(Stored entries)
# Cardiolipin Biosynthesis CL(18:0/22:5(7Z,10Z,13Z,16Z,19Z)/20:5(5Z,8Z,11Z,14Z,17Z)/20:3(11Z,14Z,17Z)) (SMP0213598, PW215291)

Organism: Homo sapiens
Category: Metabolite Pathway / Metabolic

## Description
Cardiolipin (CL) is an important component of the inner mitochondrial membrane where it constitutes about 20% of the total lipid composition. It is essential for the optimal function of numerous enzymes that are involved in mitochondrial energy metabolism (Wikipedia). Cardiolipin biosynthesis occurs mainly in the mitochondria, but there also exists an alternative synthesis route for CDP-diacylglycerol that takes place in the endoplasmic reticulum. This second route may supplement this pathway. All membrane-localized enzymes are coloured dark green in the image. First, dihydroxyacetone phosphate (or glycerone phosphate) from glycolysis is used by the cytosolic enzyme glycerol-3-phosphate dehydrogenase [NAD(+)] to synthesize sn-glycerol 3-phosphate. Second, the mitochondrial outer membrane enzyme glycerol-3-phosphate acyltransferase esterifies an acyl-group to the sn-1 position of sn-glycerol 3-phosphate to form 1-acyl-sn-glycerol 3-phosphate (lysophosphatidic acid or LPA). Third, the enzyme 1-acyl-sn-glycerol-3-phosphate acyltransferase converts LPA into phosphatidic acid (PA or 1,2-diacyl-sn-glycerol 3-phosphate) by esterifying an acyl-group to the sn-2 position of the glycerol backbone. PA is then transferred to the inner mitochondrial membrane to continue cardiolipin synthesis. Fourth, magnesium-dependent phosphatidate cytidylyltransferase catalyzes the conversion of PA into CDP-diacylglycerol. Fifth, CDP-diacylglycerol--glycerol-3-phosphate 3-phosphatidyltransferase synthesizes phosphatidylglycerophosphate (PGP). Sixth, phosphatidylglycerophosphatase and protein-tyrosine phosphatase dephosphorylates PGP to form phosphatidylglycerol (PG). Last, cardiolipin synthase catalyzes the synthesis of cardiolipin by transferring a phosphatidyl group from a second CDP-diacylglycerol to PG. It requires a divalent metal cation cofactor.

## Proteins
Glycerol-3-phosphate dehydrogenase [NAD(+)], cytoplasmic (GPD1, P21695); 1-Acyl-sn-glycerol-3-phosphate acyltransferase epsilon (AGPAT5, Q9NUQ2); Phosphatidate cytidylyltransferase 2 (CDS2, O95674); CDP-diacylglycerol--glycerol-3-phosphate 3-phosphatidyltransferase, mitochondrial (PGS1, Q32NB8); Phosphatidylglycerophosphatase and protein-tyrosine phosphatase 1 (PTPMT1, Q8WUK0); Cardiolipin synthase (CRLS1, Q9UJA2); Glycerol-3-phosphate acyltransferase

## Genes in the diagram
GPAM

## Metabolites
CDP-DG(18:0/22:5(7Z,10Z,13Z,16Z,19Z)); Clupanodonoyl-CoA; Coenzyme A; Cytidine monophosphate; Cytidine triphosphate; Dihydroxyacetone phosphate; Glycerol 3-phosphate; Heptadecanoyl-CoA; Hydrogen Ion; LysoPA(18:0/0:0); NAD; NADH; PA(18:0/22:5(7Z,10Z,13Z,16Z,19Z)); PG(16:0/16:0); PGP(18:0/22:5(7Z,10Z,13Z,16Z,19Z)); Phosphate; Pyrophosphate; Water

## Reactions among these elements
1. Dihydroxyacetone phosphate + NADH => Glycerol 3-phosphate + NAD; enzyme: Glycerol-3-phosphate dehydrogenase [NAD(+)], cytoplasmic (GPD1)
2. LysoPA(18:0/0:0) + Clupanodonoyl-CoA => PA(18:0/22:5(7Z,10Z,13Z,16Z,19Z)) + Coenzyme A; enzyme: 1-Acyl-sn-glycerol-3-phosphate acyltransferase epsilon (AGPAT5)
3. Cytidine triphosphate + PA(18:0/22:5(7Z,10Z,13Z,16Z,19Z)) => Pyrophosphate + CDP-DG(18:0/22:5(7Z,10Z,13Z,16Z,19Z)); enzyme: Phosphatidate cytidylyltransferase 2 (CDS2)
4. CDP-DG(18:0/22:5(7Z,10Z,13Z,16Z,19Z)) + Glycerol 3-phosphate => PGP(18:0/22:5(7Z,10Z,13Z,16Z,19Z)) + Cytidine monophosphate; enzyme: CDP-diacylglycerol--glycerol-3-phosphate 3-phosphatidyltransferase, mitochondrial (PGS1)

## References
PMID 16678169, PMID 21173190, PMID 22409430, PMID 18238778, PMID 24549054, PMID 7772607, PMID 14702039, PMID 17974005
One subsystem of EMBL GEMs Nocardia soli Y48, a genome-scale metabolic model of Nocardia soli Y48: 4 reactions and 2 genes.
The model file names no subsystems; reactions are grouped by the subsystem or pathway that their identifiers have in BiGG, VMH, KEGG or MetaCyc.

1. Cyanate transport via proton symport
   Cyanate [extracellular space] + H+ [extracellular space] => Cyanate [cytosol] + H+ [cytosol]

2. 4-aminobutyrate/glutamate antiport
   4-Aminobutanoate [cytosol] + L-Glutamate [extracellular space] <=> L-Glutamate [cytosol] + 4-Aminobutanoate [extracellular space]
   Genes: WP_071931129.1

3. 3-hydroxycinnamic acid transport via proton symport, reversible
   3-hydroxycinnamic acid [extracellular space] + H+ [extracellular space] <=> 3-hydroxycinnamic acid [cytosol] + H+ [cytosol]
   Genes: WP_071931978.1

4. 3-(3-hydroxyphenyl)propionate transport via proton symport, reversible
   3-(3-hydroxy-phenyl)propionate [extracellular space] + H+ [extracellular space] <=> 3-(3-hydroxy-phenyl)propionate [cytosol] + H+ [cytosol]
   Genes: WP_071931978.1

Subsystem: Putative Transporters
Phenylalanine biosynthesis, chorismate => phenylpyruvate => phenylalanine (module M00024, complete in this genome):
Step 1: Chorismate <=> Prephenate (R01715, EC 5.4.99.5). Catalysed by chorismate mutase: HG536_0B02300.
Step 2: Prephenate => Phenylpyruvate. Prephenate <=> Phenylpyruvate + H2O + CO2 (R01373, EC 4.2.1.51). Catalysed by prephenate dehydratase: HG536_0E02500.
Step 3: Phenylpyruvate => L-Phenylalanine. L-Phenylalanine + 2-Oxoglutarate <=> Phenylpyruvate + L-Glutamate (R00694, EC 2.6.1.1, 2.6.1.5, 2.6.1.57, 2.6.1.9). Catalysed by histidinol-phosphate aminotransferase: HG536_0B03110; aromatic amino acid aminotransferase I / 2-aminoadipate transaminase: HG536_0D05130; aspartate aminotransferase, cytoplasmic: HG536_0A03510; aspartate aminotransferase, mitochondrial: HG536_0A04060.

Tyrosine biosynthesis, chorismate => HPP => tyrosine (module M00025, complete in this genome):
Step 1: Chorismate => Prephenate. Reaction R01715 (HG536_0B02300), as in step 1 of module M00024.
Step 2: Prephenate => 3-(4-Hydroxyphenyl)pyruvate. Prephenate + NADP+ <=> 3-(4-Hydroxyphenyl)pyruvate + CO2 + NADPH + H+ (R01730, EC 1.3.1.13). Catalysed by prephenate dehydrogenase (NADP+): HG536_0A06950.
Step 3: 3-(4-Hydroxyphenyl)pyruvate => L-Tyrosine. L-Tyrosine + 2-Oxoglutarate <=> 3-(4-Hydroxyphenyl)pyruvate + L-Glutamate (R00734, EC 2.6.1.1, 2.6.1.5, 2.6.1.57, 2.6.1.9). Catalysed by histidinol-phosphate aminotransferase: HG536_0B03110; aromatic amino acid aminotransferase I / 2-aminoadipate transaminase: HG536_0D05130; aspartate aminotransferase, cytoplasmic: HG536_0A03510; aspartate aminotransferase, mitochondrial: HG536_0A04060.

Proline biosynthesis, glutamate => proline (module M00015, complete in this genome):
Step 1: L-Glutamate => L-Glutamyl 5-phosphate. ATP + L-Glutamate <=> ADP + L-Glutamyl 5-phosphate (R00239, EC 2.7.2.11). Catalysed by glutamate 5-kinase: HG536_0E03210.
Step 2: L-Glutamyl 5-phosphate => L-Glutamate 5-semialdehyde. L-Glutamate 5-semialdehyde + Orthophosphate + NADP+ <=> L-Glutamyl 5-phosphate + NADPH + H+ (R03313, EC 1.2.1.41). Catalysed by glutamate-5-semialdehyde dehydrogenase: HG536_0F03960.
Step 3: L-Glutamate 5-semialdehyde => (S)-1-Pyrroline-5-carboxylate. L-Glutamate 5-semialdehyde <=> (S)-1-Pyrroline-5-carboxylate + H2O (R03314). Non-enzymatic.
Step 4: (S)-1-Pyrroline-5-carboxylate => L-Proline. L-Proline + NADP+ <=> (S)-1-Pyrroline-5-carboxylate + NADPH + H+ (R01251, EC 1.5.1.2). Catalysed by pyrroline-5-carboxylate reductase: HG536_0F00700.

Arginine biosynthesis, ornithine => arginine (module M00844, complete in this genome):
Step 1: Carbamoyl phosphate + L-Ornithine => L-Citrulline. Carbamoyl phosphate + L-Ornithine <=> Orthophosphate + L-Citrulline (R01398, EC 2.1.3.3). Catalysed by ornithine carbamoyltransferase: HG536_0F01610.
Step 2: L-Citrulline + L-Aspartate => N-(L-Arginino)succinate. ATP + L-Citrulline + L-Aspartate <=> AMP + Diphosphate + N-(L-Arginino)succinate (R01954, EC 6.3.4.5). Catalysed by argininosuccinate synthase: HG536_0G02720.
Step 3: N-(L-Arginino)succinate => L-Arginine + Fumarate. N-(L-Arginino)succinate <=> Fumarate + L-Arginine (R01086, EC 4.3.2.1). Catalysed by argininosuccinate lyase: HG536_0F02360.

Cysteine biosynthesis, homocysteine + serine => cysteine (module M00338, complete in this genome):
Step 1: L-Serine + L-Homocysteine => L-Cystathionine. L-Serine + L-Homocysteine <=> L-Cystathionine + H2O (R01290, EC 4.2.1.22). Catalysed by cystathionine beta-synthase: HG536_0D04880.
Step 2: L-Cystathionine => L-Cysteine. L-Cystathionine + H2O <=> L-Cysteine + Ammonia + 2-Oxobutanoate (R01001, EC 4.4.1.1). Catalysed by cystathionine gamma-lyase: HG536_0F03690.

Histidine biosynthesis, PRPP => histidine (module M00026, partly present):
Step 1: 5-Phospho-alpha-D-ribose 1-diphosphate => 1-(5-Phospho-D-ribosyl)-ATP. 1-(5-Phospho-D-ribosyl)-ATP + Diphosphate <=> ATP + 5-Phospho-alpha-D-ribose 1-diphosphate (R01071, EC 2.4.2.17). Catalysed by ATP phosphoribosyltransferase: HG536_0C04820.
Step 2: 1-(5-Phospho-D-ribosyl)-ATP => Phosphoribosyl-AMP. 1-(5-Phospho-D-ribosyl)-ATP + H2O <=> Phosphoribosyl-AMP + Diphosphate (R04035, EC 3.6.1.31). Catalysed by phosphoribosyl-ATP pyrophosphohydrolase / phosphoribosyl-AMP cyclohydrolase / histidinol dehydrogenase: HG536_0B00640.
Step 3: Phosphoribosyl-AMP => 5-(5-Phospho-D-ribosylaminoformimino)-1-(5-phosphoribosyl)-imidazole-4-carboxamide. Phosphoribosyl-AMP + H2O <=> 5-(5-Phospho-D-ribosylaminoformimino)-1-(5-phosphoribosyl)-imidazole-4-carboxamide (R04037, EC 3.5.4.19). Catalysed by phosphoribosyl-ATP pyrophosphohydrolase / phosphoribosyl-AMP cyclohydrolase / histidinol dehydrogenase: HG536_0B00640.
Step 4: 5-(5-Phospho-D-ribosylaminoformimino)-1-(5-phosphoribosyl)-imidazole-4-carboxamide => N-(5'-Phospho-D-1'-ribulosylformimino)-5-amino-1-(5''-phospho-D-ribosyl)-4-imidazolecarboxamide. Reaction R04640. No gene of this genome is placed on this step.
Step 5: N-(5'-Phospho-D-1'-ribulosylformimino)-5-amino-1-(5''-phospho-D-ribosyl)-4-imidazolecarboxamide => D-erythro-1-(Imidazol-4-yl)glycerol 3-phosphate. N-(5'-Phospho-D-1'-ribulosylformimino)-5-amino-1-(5''-phospho-D-ribosyl)-4-imidazolecarboxamide + L-Glutamine <=> D-erythro-1-(Imidazol-4-yl)glycerol 3-phosphate + 1-(5'-Phosphoribosyl)-5-amino-4-imidazolecarboxamide + L-Glutamate (R04558, EC 4.3.2.10). Catalysed by imidazole glycerol-phosphate synthase: HG536_0D01840.
Step 6: D-erythro-1-(Imidazol-4-yl)glycerol 3-phosphate => 3-(Imidazol-4-yl)-2-oxopropyl phosphate. D-erythro-1-(Imidazol-4-yl)glycerol 3-phosphate <=> 3-(Imidazol-4-yl)-2-oxopropyl phosphate + H2O (R03457, EC 4.2.1.19). Catalysed by imidazoleglycerol-phosphate dehydratase: HG536_0A07120.
Step 7: 3-(Imidazol-4-yl)-2-oxopropyl phosphate => L-Histidinol phosphate. L-Histidinol phosphate + 2-Oxoglutarate <=> 3-(Imidazol-4-yl)-2-oxopropyl phosphate + L-Glutamate (R03243, EC 2.6.1.9). Catalysed by histidinol-phosphate aminotransferase: HG536_0B03110.
Step 8: L-Histidinol phosphate => L-Histidinol. L-Histidinol phosphate + H2O <=> L-Histidinol + Orthophosphate (R03013, EC 3.1.3.15). Catalysed by histidinol-phosphatase (PHP family): HG536_0F02330.
Step 9: L-Histidinol => L-Histidinal. L-Histidinol + NAD+ <=> L-Histidinal + NADH + H+ (R03012, EC 1.1.1.23). Catalysed by phosphoribosyl-ATP pyrophosphohydrolase / phosphoribosyl-AMP cyclohydrolase / histidinol dehydrogenase: HG536_0B00640.
Step 10: L-Histidinal => L-Histidine. L-Histidinal + H2O + NAD+ <=> L-Histidine + NADH + H+ (R01163, EC 1.1.1.23). Catalysed by phosphoribosyl-ATP pyrophosphohydrolase / phosphoribosyl-AMP cyclohydrolase / histidinol dehydrogenase: HG536_0B00640.
De Novo Triacylglycerol Biosynthesis TG(i-22:0/16:0/18:0) (SMP0041731, PW042635)

Organism: Homo sapiens
Category: Metabolic

Reactions and transport
1. NADH + Dihydroxyacetone phosphate + Hydrogen Ion => NAD + Glycerol 3-phosphate; enzyme: Glycerol-3-phosphate dehydrogenase [NAD(+)], cytoplasmic (GPD1)
2. Isodocosanoyl-CoA + Glycerol 3-phosphate => Coenzyme A + LPA(i-22:0/0:0); enzyme: Glycerol-3-phosphate acyltransferase 1, mitochondrial (GPAM)
3. LPA(i-22:0/0:0) + Palmityl-CoA => Coenzyme A + PA(i-22:0/16:0); enzyme: 1-acyl-sn-glycerol-3-phosphate acyltransferase alpha (AGPAT1)
4. Water + PA(i-22:0/16:0) => DG(i-22:0/16:0/0:0) + Phosphate; enzyme: Phosphatidate phosphatase LPIN1 (LPIN1)
5. DG(i-22:0/16:0/0:0) + Stearoyl-CoA => Coenzyme A + TG(i-22:0/16:0/18:0); enzyme: Diacylglycerol O-acyltransferase 1 (DGAT1)

Linked pathways
Glycolysis via Dihydroxyacetone phosphate

Proteins
Glycerol-3-phosphate acyltransferase 1, mitochondrial (GPAM, Q9HCL2); Glycerol-3-phosphate dehydrogenase [NAD(+)], cytoplasmic (GPD1, P21695); 1-acyl-sn-glycerol-3-phosphate acyltransferase alpha (AGPAT1, Q99943); Diacylglycerol O-acyltransferase 1 (DGAT1, O75907); Phosphatidate phosphatase LPIN1 (LPIN1, Q14693)

Metabolites
Coenzyme A; DG(i-22:0/16:0/0:0); Dihydroxyacetone phosphate; Glycerol 3-phosphate; Hydrogen Ion; Isodocosanoyl-CoA; LPA(i-22:0/0:0); NAD; NADH; PA(i-22:0/16:0); Palmityl-CoA; Phosphate; Stearoyl-CoA; TG(i-22:0/16:0/18:0); Water

Description
A triglyceride (TG, triacylglycerol, TAG, or triacylglyceride) is an ester derived from glycerol and three fatty acids. Triglycerides are the main constituents of body fat in humans and other animals, as well as vegetable fat. They are also present in the blood to enable the bidirectional transference of adipose fat and blood glucose from the liver, and are a major component of human skin oils. (Wikipedia) De novo biosynthesis of triglycerides is also known as the phosphatidic acid pathway, and it is mainly associated with the liver and adipose tissue. All membrane-localized enzymes are coloured dark green in the image. First, dihydroxyacetone phosphate (or glycerone phosphate) from glycolysis is used by the cytosolic enzyme glycerol-3-phosphate dehydrogenase [NAD(+)] to synthesize sn-glycerol 3-phosphate. Second, the mitochondrial outer membrane enzyme glycerol-3-phosphate acyltransferase esterifies an acyl-group to the sn-1 position of sn-glycerol 3-phosphate to form 1-acyl-sn-glycerol 3-phosphate (lysophosphatidic acid or LPA). The next three steps are localized to the endoplasmic reticulum membrane. The enzyme 1-acyl-sn-glycerol-3-phosphate acyltransferase converts LPA into phosphatidic acid (1,2-diacyl-sn-glycerol 3-phosphate) by esterifying an acyl-group to the sn-2 position of the glycerol backbone. Next, magnesium-dependent phosphatidate phosphatase catalyzes the conversion of phosphatidic acid into diacylglycerol. Last, the enzyme diacylglycerol O-acyltransferase synthesizes triacylglycerol from diacylglycerol and a fatty acyl-CoA.

References
PMID 18238778, PMID 21873652, PMID 16214399, PMID 8944226, PMID 24549054, PMID 7772607, PMID 14702039, PMID 17974005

WHAT IS BEING ASKED
The lines holding the word "ornithine" are the answer. Find them in the entries and copy them.

EXERCISE ANSWER
Arginine biosynthesis, ornithine => arginine (module M00844, complete in this genome):
Step 1: Carbamoyl phosphate + L-Ornithine => L-Citrulline. Carbamoyl phosphate + L-Ornithine <=> Orthophosphate + L-Citrulline (R01398, EC 2.1.3.3). Catalysed by ornithine carbamoyltransferase: HG536_0F01610.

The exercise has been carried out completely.